From the entries below, return every line that includes the word "Rhea".
··········
Glutathione metabolism in Escherichia coli NCCP15647
Subsystem of AGORA2 Escherichia coli NCCP15647, a genome-scale metabolic model of Escherichia coli NCCP15647, version 2.01. It holds 11 reactions and 23 genes.

- L-cysteinylglycine + Water -> L-cysteine + Glycine in the cytosol. Alanyl Aminopeptidase (Cys-Gly) (EC 3.4.11.1, 3.4.11.2, 3.4.11.23, 3.4.13.-, 3.4.13.18), encoded by (WA3_RS0110185 or WP_001018194.1) or WA3_RS0104075 or WA3_RS0100465 or WA3_RS0109275 or WA3_RS0123045 or WA3_RS0108745 or (WP_000133582.1 or WA3_RS0101105) or (WA3_RS0108745 or WA3_RS0115340). Rhea 28786; KEGG R00899; MetaNetX MNXR95828.
- ATP + L-cysteine + L-glutamate -> ADP + gamma-L-Glutamyl-L-cysteine + proton + hydrogenphosphate in the cytosol. Gamma-Glutamylcysteine Synthetase (EC 6.3.2.2), encoded by WP_000611802.1 or WA3_RS0103310 or WP_001130624.1. Rhea 13288; KEGG R00894; MetaNetX MNXR100074.
- ATP + gamma-L-Glutamyl-L-cysteine + Glycine -> ADP + Reduced glutathione + proton + hydrogenphosphate in the cytosol. Glutathione Synthetase (EC 6.3.2.3), encoded by WA3_RS0113565. Rhea 13560; KEGG R00497; MetaNetX MNXR100450.
- 15(S)-HPETE(1-) + 2 Reduced glutathione <-> Oxidized glutathione + Water + (15S)-15-Hydroxy-5,8,11-cis-13-trans-eicosatetraenoate in the cytosol. Glutathione: 15-HPETE oxidoreductase, encoded by WP_001154187.1 or WA3_RS0119640.
- 2 Reduced glutathione + Nicotinamide adenine dinucleotide phosphate <-> Oxidized glutathione + proton + Nicotinamide adenine dinucleotide phosphate - reduced in the cytosol. glutathione disulfide reductase (EC 1.8.1.7), encoded by WP_000160808.1 or WA3_RS0116380. MetaNetX MNXR2826.
- 2 Reduced glutathione + Hydrogen peroxide -> Oxidized glutathione + 2 Water in the cytosol. Glutathione Peroxidase (EC 1.11.1.9), encoded by (WP_001154187.1 or WA3_RS0119640) or (WP_001154187.1 or WA3_RS0119640). MetaNetX MNXR2828.
- 5-oxoprolinate + ATP + 2 Water -> ADP + L-glutamate + proton + hydrogenphosphate in the cytosol. 5-Oxoproline Amidohydrolase (ATP-Hydrolysing) (Ir) (EC 3.5.2.9), encoded by WP_000105566.1 or WA3_RS0113525. MetaNetX MNXR33124.
- L-3-Cyanoalanine + L-glutamate + proton <-> gamma-Glutamyl-beta-cyanoalanine + Water in the cytosol. (5-Glutamyl)-peptide:amino-acid 5-glutamyltransferase (EC 2.3.2.2), encoded by WP_000595084.1 or WA3_RS0116640. MetaNetX MNXR74185.
- L-3-Cyanoalanine + L-glutamate + 2 proton -> gamma-Glutamyl-3-aminopropiononitrile + Carbon dioxide + Water in the cytosol. (5-Glutamyl)-peptide:amino-acid 5-glutamyltransferase (EC 2.3.2.2), encoded by WP_000595084.1 or WA3_RS0116640. MetaNetX MNXR79647.
- L-cysteinylglycine + L-glutamate -> Reduced glutathione + Water in the cytosol. Gamma-glutamyltransferase (EC 2.3.2.2), encoded by WA3_RS0116640 or WP_000595084.1. MetaNetX MNXR31648.
- N1,N8-Bis(glutathionyl)spermidine + Hydroperoxide <-> Water + ROH + Trypanothione disulfide in the cytosol. trypanothione:hydroperoxide oxidoreductase, encoded by WP_001068682.1.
··········
#### THE COMPLETED TASK:
- L-cysteinylglycine + Water -> L-cysteine + Glycine in the cytosol. Alanyl Aminopeptidase (Cys-Gly) (EC 3.4.11.1, 3.4.11.2, 3.4.11.23, 3.4.13.-, 3.4.13.18), encoded by (WA3_RS0110185 or WP_001018194.1) or WA3_RS0104075 or WA3_RS0100465 or WA3_RS0109275 or WA3_RS0123045 or WA3_RS0108745 or (WP_000133582.1 or WA3_RS0101105) or (WA3_RS0108745 or WA3_RS0115340). Rhea 28786; KEGG R00899; MetaNetX MNXR95828.
- ATP + L-cysteine + L-glutamate -> ADP + gamma-L-Glutamyl-L-cysteine + proton + hydrogenphosphate in the cytosol. Gamma-Glutamylcysteine Synthetase (EC 6.3.2.2), encoded by WP_000611802.1 or WA3_RS0103310 or WP_001130624.1. Rhea 13288; KEGG R00894; MetaNetX MNXR100074.
- ATP + gamma-L-Glutamyl-L-cysteine + Glycine -> ADP + Reduced glutathione + proton + hydrogenphosphate in the cytosol. Glutathione Synthetase (EC 6.3.2.3), encoded by WA3_RS0113565. Rhea 13560; KEGG R00497; MetaNetX MNXR100450.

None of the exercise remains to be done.